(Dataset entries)
Organism: Sphaeropteris cooperi (Australian tree fern) (Cyathea cooperi)

Member: Light-independent protochlorophyllide reductase subunit B, gene chlB, UniProt Q33076, EC 1.3.7.7
  chlorophyllide a + oxidized 2[4Fe-4S]-[ferredoxin] + 2 ADP + 2 phosphate = protochlorophyllide a + reduced 2[4Fe-4S]-[ferredoxin] + 2 ATP + 2 H2O [RHEA:28202]
  Cofactors: [4Fe-4S] cluster
  Location: Plastid, chloroplast

Pathway: chlorophyll biosynthesis (light-independent) (porphyrin-containing compound metabolism) in Sphaeropteris cooperi (Australian tree fern) (Cyathea cooperi).
  Evidence (PMID 20554525; Homo sapiens, HEK-293 cell): In our work we show that, in contrast to BCR-ABL and prolactin, NPM-ALK phosphorylates Grb2 mainly in Tyr160)Previous reports suggested an inhibitory role of Grb2 Tyr7, Tyr37, Tyr52, and Tyr209 phosphorylation in receptor tyrosine kinase signaling (16) (43). Instead, in our system Grb2 Tyr160 mutation was not show to have a role in ALCL proliferation.
- SRC up-regulates the activity of GAB1 by phosphorylation at Tyr259 (ASVDSSLyNLPRSYS), Tyr373 (ASDTDSSyCIPTAGM), Tyr627 (KGDKQVEyLDLDLDS), Tyr317 (PPTPGNTyQIPRTFP).
  Evidence (PMID 19881549; Homo sapiens, HEK-293 cell): Using both mutagenesis and mass spectrometry approaches, y242, y259, y317, y373 and y627 of gab1 were identified to be phosphorylated by c-src a gab1 mutant with substitutions of the src phosphorylation sites failed to promote hgf-induced dna synthesis
- SRC up-regulates the activity of STAT3 by phosphorylation at Tyr705 (DPGSAAPyLKTKFIC).
  Evidence (PMID 14551213; Homo sapiens, HEK-293 cell): In the present study, we have delineated the mechanism by which Galpha16 stimulates STAT3 in human embryonic kidney 293 cells. A constitutively active Galpha16 mutant, Galpha16QL, stimulated STAT3-dependent luciferase activity as well as the phosphorylation of STAT3 at both Tyr705 and Ser727.The involvement of tyrosine kinases such as c-Src and Janus kinase 2 and 3 (JAK2 and JAK3) in Galpha16QL-induced activation of STAT3 was illustrated by the combined use of selective inhibitors and dominant negative mutants.
  Evidence (PMID 9566874; Mus musculus, NIH-3T3 cell): Previous studies have demonstrated that one STAT family member, Stat3, possesses constitutively elevated tyrosine phosphorylation and DNA-binding activity in fibroblasts stably transformed by the Src oncoprotein.We conclude that Stat3 activation by the Src oncoprotein leads to specific gene regulation and that Stat3 is one of the critical signaling pathways involved in Src oncogenesis.
- SRC up-regulates the activity of SHC1 by phosphorylation at Tyr350 (EPPDHQYyNDFPGKE), Tyr349 (EEPPDHQyYNDFPGK).
  Evidence (PMID 8939605; Homo sapiens): Here, we report the identification of two major and novel Shc tyrosine phosphorylation sites, Y239 and Y240. Y239/240 are co-ordinately phosphorylated by the src protein-tyrosine kinase in vitro, and in response to epidermal growth factor stimulation or in v-src-transformed cells in vivo. phosphorylation of y317 has been implicated in grb2 binding and activation of the ras pathway.
- SRC up-regulates GAB1 by phosphorylation at Tyr242 (FFQQQMIyDSPPSRA).
  Evidence (PMID 19881549; Homo sapiens): Using both mutagenesis and mass spectrometry approaches, y242, y259, y317, y373 and y627 of gab1 were identified to be phosphorylated by c-src a gab1 mutant with substitutions of the src phosphorylation sites failed to promote hgf-induced dna synthesis

Genes: AKT1, AKT2, AKT3, ARAF, BRAF, CBLB, EGF, EGFR, ELK1, ERRFI1, FOS, GAB1, GRB2, HRAS, JAK1, JUN, MAP2K1, MAP2K2, MAP2K4, MAP3K1, MAPK1, MAPK3, MAPK8, MAX, MYC, NCK1, PAK1, PDPK1, PIK3CA, PTPN11, SHC1, SOS1, SRC, STAT1, STAT3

(To do): Please go over the data above and copy each line with "substitutions" in it.

(Exercise answer):
  Evidence (PMID 19881549; Homo sapiens, HEK-293 cell): Using both mutagenesis and mass spectrometry approaches, y242, y259, y317, y373 and y627 of gab1 were identified to be phosphorylated by c-src a gab1 mutant with substitutions of the src phosphorylation sites failed to promote hgf-induced dna synthesis
  Evidence (PMID 19881549; Homo sapiens): Using both mutagenesis and mass spectrometry approaches, y242, y259, y317, y373 and y627 of gab1 were identified to be phosphorylated by c-src a gab1 mutant with substitutions of the src phosphorylation sites failed to promote hgf-induced dna synthesis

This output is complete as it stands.